Task to carry out:
Set down exactly the lines below, starting at the one that contains "- Interacts with: COL4A6 (IP) [PMID 16189514]" and ending at the one that contains "NMR and MS-based", with both of those lines included and nothing else.

_ _ _ _

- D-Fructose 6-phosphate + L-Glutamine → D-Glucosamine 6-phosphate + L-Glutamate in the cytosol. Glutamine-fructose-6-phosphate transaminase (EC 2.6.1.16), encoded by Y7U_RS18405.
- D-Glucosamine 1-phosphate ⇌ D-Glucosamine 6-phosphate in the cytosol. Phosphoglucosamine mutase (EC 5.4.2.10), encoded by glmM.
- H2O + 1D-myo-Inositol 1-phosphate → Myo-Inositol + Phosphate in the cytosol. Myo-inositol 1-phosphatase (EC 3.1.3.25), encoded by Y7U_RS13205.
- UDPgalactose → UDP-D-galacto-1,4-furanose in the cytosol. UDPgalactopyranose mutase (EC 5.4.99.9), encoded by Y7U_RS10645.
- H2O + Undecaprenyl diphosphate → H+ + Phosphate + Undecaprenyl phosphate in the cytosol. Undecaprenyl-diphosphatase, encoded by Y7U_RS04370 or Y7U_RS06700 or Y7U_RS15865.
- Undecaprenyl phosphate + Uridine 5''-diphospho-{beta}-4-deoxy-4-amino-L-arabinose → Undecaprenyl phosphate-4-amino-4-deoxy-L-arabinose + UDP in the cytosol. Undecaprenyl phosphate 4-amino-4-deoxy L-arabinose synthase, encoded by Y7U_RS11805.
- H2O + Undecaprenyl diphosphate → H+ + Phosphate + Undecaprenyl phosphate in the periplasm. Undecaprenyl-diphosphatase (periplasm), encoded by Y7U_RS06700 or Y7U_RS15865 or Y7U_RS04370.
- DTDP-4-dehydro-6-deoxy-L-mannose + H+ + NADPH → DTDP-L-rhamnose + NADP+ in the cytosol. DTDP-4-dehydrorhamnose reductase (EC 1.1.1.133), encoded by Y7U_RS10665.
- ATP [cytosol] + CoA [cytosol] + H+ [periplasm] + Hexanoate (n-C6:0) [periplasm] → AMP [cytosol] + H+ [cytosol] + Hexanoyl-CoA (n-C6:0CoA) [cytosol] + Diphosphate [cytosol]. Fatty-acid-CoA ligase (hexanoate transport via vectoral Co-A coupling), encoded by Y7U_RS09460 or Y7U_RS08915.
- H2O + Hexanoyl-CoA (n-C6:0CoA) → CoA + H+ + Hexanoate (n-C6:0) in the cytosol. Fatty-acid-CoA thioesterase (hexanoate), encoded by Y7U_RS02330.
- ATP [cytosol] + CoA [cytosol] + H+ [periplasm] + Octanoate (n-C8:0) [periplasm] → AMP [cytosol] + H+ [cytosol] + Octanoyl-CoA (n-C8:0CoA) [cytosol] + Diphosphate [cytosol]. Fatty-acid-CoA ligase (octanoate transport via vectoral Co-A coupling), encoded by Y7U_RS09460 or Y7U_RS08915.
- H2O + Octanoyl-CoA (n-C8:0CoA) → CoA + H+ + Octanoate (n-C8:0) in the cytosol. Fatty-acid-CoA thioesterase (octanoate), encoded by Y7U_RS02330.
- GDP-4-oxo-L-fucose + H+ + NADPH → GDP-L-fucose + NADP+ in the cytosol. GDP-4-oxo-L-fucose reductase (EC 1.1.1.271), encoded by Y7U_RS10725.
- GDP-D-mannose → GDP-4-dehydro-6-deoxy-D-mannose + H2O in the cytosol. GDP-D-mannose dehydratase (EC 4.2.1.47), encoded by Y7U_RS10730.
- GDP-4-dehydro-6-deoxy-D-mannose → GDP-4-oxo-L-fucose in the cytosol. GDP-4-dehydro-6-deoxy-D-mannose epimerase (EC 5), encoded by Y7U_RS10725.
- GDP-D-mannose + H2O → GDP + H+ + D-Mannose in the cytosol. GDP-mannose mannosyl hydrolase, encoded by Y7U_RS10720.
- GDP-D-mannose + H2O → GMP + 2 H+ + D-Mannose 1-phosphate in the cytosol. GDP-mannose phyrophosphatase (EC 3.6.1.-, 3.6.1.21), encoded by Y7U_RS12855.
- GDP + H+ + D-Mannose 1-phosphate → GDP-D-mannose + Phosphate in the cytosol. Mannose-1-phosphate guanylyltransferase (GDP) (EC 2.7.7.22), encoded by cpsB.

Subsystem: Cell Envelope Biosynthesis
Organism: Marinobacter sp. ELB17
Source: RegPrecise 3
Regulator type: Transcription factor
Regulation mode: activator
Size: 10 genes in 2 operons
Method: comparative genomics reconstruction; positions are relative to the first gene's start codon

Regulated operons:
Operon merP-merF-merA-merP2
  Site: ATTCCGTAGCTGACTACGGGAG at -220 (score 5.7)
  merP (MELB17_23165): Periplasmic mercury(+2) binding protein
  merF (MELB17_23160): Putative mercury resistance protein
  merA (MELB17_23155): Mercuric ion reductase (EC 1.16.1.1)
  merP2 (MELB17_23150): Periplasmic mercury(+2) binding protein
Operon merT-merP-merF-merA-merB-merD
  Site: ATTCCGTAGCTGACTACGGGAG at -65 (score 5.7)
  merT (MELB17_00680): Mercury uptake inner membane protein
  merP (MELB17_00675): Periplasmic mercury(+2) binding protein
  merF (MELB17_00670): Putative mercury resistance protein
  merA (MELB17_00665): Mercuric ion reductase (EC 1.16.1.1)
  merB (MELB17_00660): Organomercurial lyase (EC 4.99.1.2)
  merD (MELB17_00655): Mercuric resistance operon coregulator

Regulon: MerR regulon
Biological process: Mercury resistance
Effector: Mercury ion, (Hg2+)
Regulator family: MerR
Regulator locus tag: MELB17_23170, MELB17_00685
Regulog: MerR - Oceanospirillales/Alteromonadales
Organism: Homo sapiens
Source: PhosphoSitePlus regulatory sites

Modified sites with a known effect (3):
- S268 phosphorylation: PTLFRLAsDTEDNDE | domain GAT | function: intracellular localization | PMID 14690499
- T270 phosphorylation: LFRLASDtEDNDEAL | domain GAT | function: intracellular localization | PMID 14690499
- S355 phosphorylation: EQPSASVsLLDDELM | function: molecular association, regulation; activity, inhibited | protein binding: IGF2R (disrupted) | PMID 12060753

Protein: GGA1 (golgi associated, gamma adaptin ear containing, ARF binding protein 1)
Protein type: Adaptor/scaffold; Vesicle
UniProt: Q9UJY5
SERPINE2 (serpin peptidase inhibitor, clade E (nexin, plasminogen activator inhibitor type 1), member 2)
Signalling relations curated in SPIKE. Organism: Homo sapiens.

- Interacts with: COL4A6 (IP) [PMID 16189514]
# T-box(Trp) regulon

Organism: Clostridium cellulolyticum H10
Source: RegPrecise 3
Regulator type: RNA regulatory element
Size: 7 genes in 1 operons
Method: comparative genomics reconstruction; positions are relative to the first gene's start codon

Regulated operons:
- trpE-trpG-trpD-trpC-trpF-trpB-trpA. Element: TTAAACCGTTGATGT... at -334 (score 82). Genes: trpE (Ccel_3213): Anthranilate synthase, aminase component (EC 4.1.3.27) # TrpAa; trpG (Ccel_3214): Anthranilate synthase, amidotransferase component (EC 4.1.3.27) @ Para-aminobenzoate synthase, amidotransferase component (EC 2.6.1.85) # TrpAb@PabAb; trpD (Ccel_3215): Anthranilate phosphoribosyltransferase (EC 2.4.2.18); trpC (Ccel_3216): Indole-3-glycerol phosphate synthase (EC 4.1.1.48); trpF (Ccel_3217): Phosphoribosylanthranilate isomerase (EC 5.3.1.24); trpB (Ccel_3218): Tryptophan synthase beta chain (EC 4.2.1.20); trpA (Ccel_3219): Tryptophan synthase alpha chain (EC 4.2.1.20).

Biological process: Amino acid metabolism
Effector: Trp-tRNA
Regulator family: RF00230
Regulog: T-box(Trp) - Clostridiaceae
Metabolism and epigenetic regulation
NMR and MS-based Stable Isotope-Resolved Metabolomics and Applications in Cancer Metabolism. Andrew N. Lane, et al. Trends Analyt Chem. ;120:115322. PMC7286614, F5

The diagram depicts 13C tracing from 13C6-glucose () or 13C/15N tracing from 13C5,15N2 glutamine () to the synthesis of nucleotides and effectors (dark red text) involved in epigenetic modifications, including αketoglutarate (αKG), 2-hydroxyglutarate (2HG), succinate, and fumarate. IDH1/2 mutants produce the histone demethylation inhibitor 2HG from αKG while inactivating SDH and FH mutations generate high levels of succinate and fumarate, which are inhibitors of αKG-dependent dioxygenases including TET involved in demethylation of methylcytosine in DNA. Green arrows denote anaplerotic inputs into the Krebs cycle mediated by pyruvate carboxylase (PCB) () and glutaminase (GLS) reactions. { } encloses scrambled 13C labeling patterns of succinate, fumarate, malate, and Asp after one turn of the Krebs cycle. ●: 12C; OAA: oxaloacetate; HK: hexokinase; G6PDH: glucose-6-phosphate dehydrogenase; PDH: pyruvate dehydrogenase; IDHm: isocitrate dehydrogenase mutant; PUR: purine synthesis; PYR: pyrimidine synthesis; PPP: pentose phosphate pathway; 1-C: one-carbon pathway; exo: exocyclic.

_ _ _ _

Task response:
- Interacts with: COL4A6 (IP) [PMID 16189514]
# T-box(Trp) regulon

Organism: Clostridium cellulolyticum H10
Source: RegPrecise 3
Regulator type: RNA regulatory element
Size: 7 genes in 1 operons
Method: comparative genomics reconstruction; positions are relative to the first gene's start codon

Regulated operons:
- trpE-trpG-trpD-trpC-trpF-trpB-trpA. Element: TTAAACCGTTGATGT... at -334 (score 82). Genes: trpE (Ccel_3213): Anthranilate synthase, aminase component (EC 4.1.3.27) # TrpAa; trpG (Ccel_3214): Anthranilate synthase, amidotransferase component (EC 4.1.3.27) @ Para-aminobenzoate synthase, amidotransferase component (EC 2.6.1.85) # TrpAb@PabAb; trpD (Ccel_3215): Anthranilate phosphoribosyltransferase (EC 2.4.2.18); trpC (Ccel_3216): Indole-3-glycerol phosphate synthase (EC 4.1.1.48); trpF (Ccel_3217): Phosphoribosylanthranilate isomerase (EC 5.3.1.24); trpB (Ccel_3218): Tryptophan synthase beta chain (EC 4.2.1.20); trpA (Ccel_3219): Tryptophan synthase alpha chain (EC 4.2.1.20).

Biological process: Amino acid metabolism
Effector: Trp-tRNA
Regulator family: RF00230
Regulog: T-box(Trp) - Clostridiaceae
Metabolism and epigenetic regulation
NMR and MS-based Stable Isotope-Resolved Metabolomics and Applications in Cancer Metabolism. Andrew N. Lane, et al. Trends Analyt Chem. ;120:115322. PMC7286614, F5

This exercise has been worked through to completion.